Em 2012, o CEsA integrou nas suas actividades e instalações, cedidas pelo ISEG/UTL, o programa 2012-2014 do Comité Português do Projecto UNESCO A Rota do Escravo, criando na sua Linha de Investigação Estudos Africanos o Projecto A Rota do Escravo com o objectivo de apoiar e desenvolver as vertentes de investigação deste programa. Dois projectos de natureza e conteúdos diferentes que visam um objectivo comum, o estudo da problemática da escravatura africana em Portugal, centrada nos percursos históricos que foram fixando as mudanças verificadas na(s) identidade(s) nacional(is), e na identificação e salvaguarda de um património histórico e cultural, marcado pela presença secular dos africanos no país.

1. Museu da Escravatura de Lagos, projecto em curso que assenta na recente descoberta de um "cemitério" quatrocentista de escravos africanos nesta cidade algarvia, o mais antigo cemitério desta natureza existente (conhecido) no mundo e o único da Europa. A fórmula UNESCO «quebrar o silêncio» é aqui uma fórmula-chave para dar a conhecer a dimensão desse fenómeno secular que marcou a história de Portugal.

2. "Memórias de África em Portugal – séculos XV-XXI". Partindo da investigação iniciada por Isabel Castro Henriques, publicada na obra A Herança Africana em Portugal – séculos XV-XX, Lisboa, CTT, 2008 e, posteriormente, revista no Catálogo da Exposição (itinerante) “Os Africanos em Portugal – História e Memória (XV-XXI)”, Lisboa, 2011, este projecto que, compreende a escravatura de ontem como um legado universal actuante nos tempos de hoje, privilegia como noções estruturantes da sua pesquisa "estratégia africana", "liberdade", "herança", "memória social".

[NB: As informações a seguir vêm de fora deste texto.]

Organism: Sus scrofa
Source: Gene Ontology annotations
Aspect: biological process
Evidence codes: IDA direct assay; IEA electronic annotation

Genes annotated directly (1):
- DGKA (diacylglycerol kinase alpha): involved in, IDA PMID:23949095; IEA

Genes annotated directly: involved in, IEA (4):
DGKQ, DGKI, DGKD, DGKG

GO term: lipid phosphorylation
The process of introducing one or more phosphate groups into a lipid, any member of a group of substances soluble in lipid solvents but only sparingly soluble in aqueous solvents.
Identifier: GO:0046834
Parent terms: is a phosphorylation; is a lipid modification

Ambos os projectos, perspectivados na longa duração e no quadro teórico da história global, partem da necessidade de proceder à identificação, definição e levantamento de itinerários, sítios, patrimónios materiais ou imateriais, reais ou virtuais, contribuindo assim para uma consciencialização do fenómeno da escravatura moderna e das formas que posteriormente emergiram, não só na esfera da dominação do Outro e da sua mercantilização, mas também na construção de um imaginário português, que frequentemente se pretende livre de preconceitos, “sem a mancha do racismo”. Um diálogo sobre as formas como o fenómeno da escravatura está presente nos quotidianos da vida social, através de múltiplas expressões, sejam da língua, sejam da estética, sejam da política, deve suscitar trabalhos científicos inovadores, permitindo um debate amplo e comparativo sobre os caminhos da investigação e da reflexão mundial relativos a esta problemática universal.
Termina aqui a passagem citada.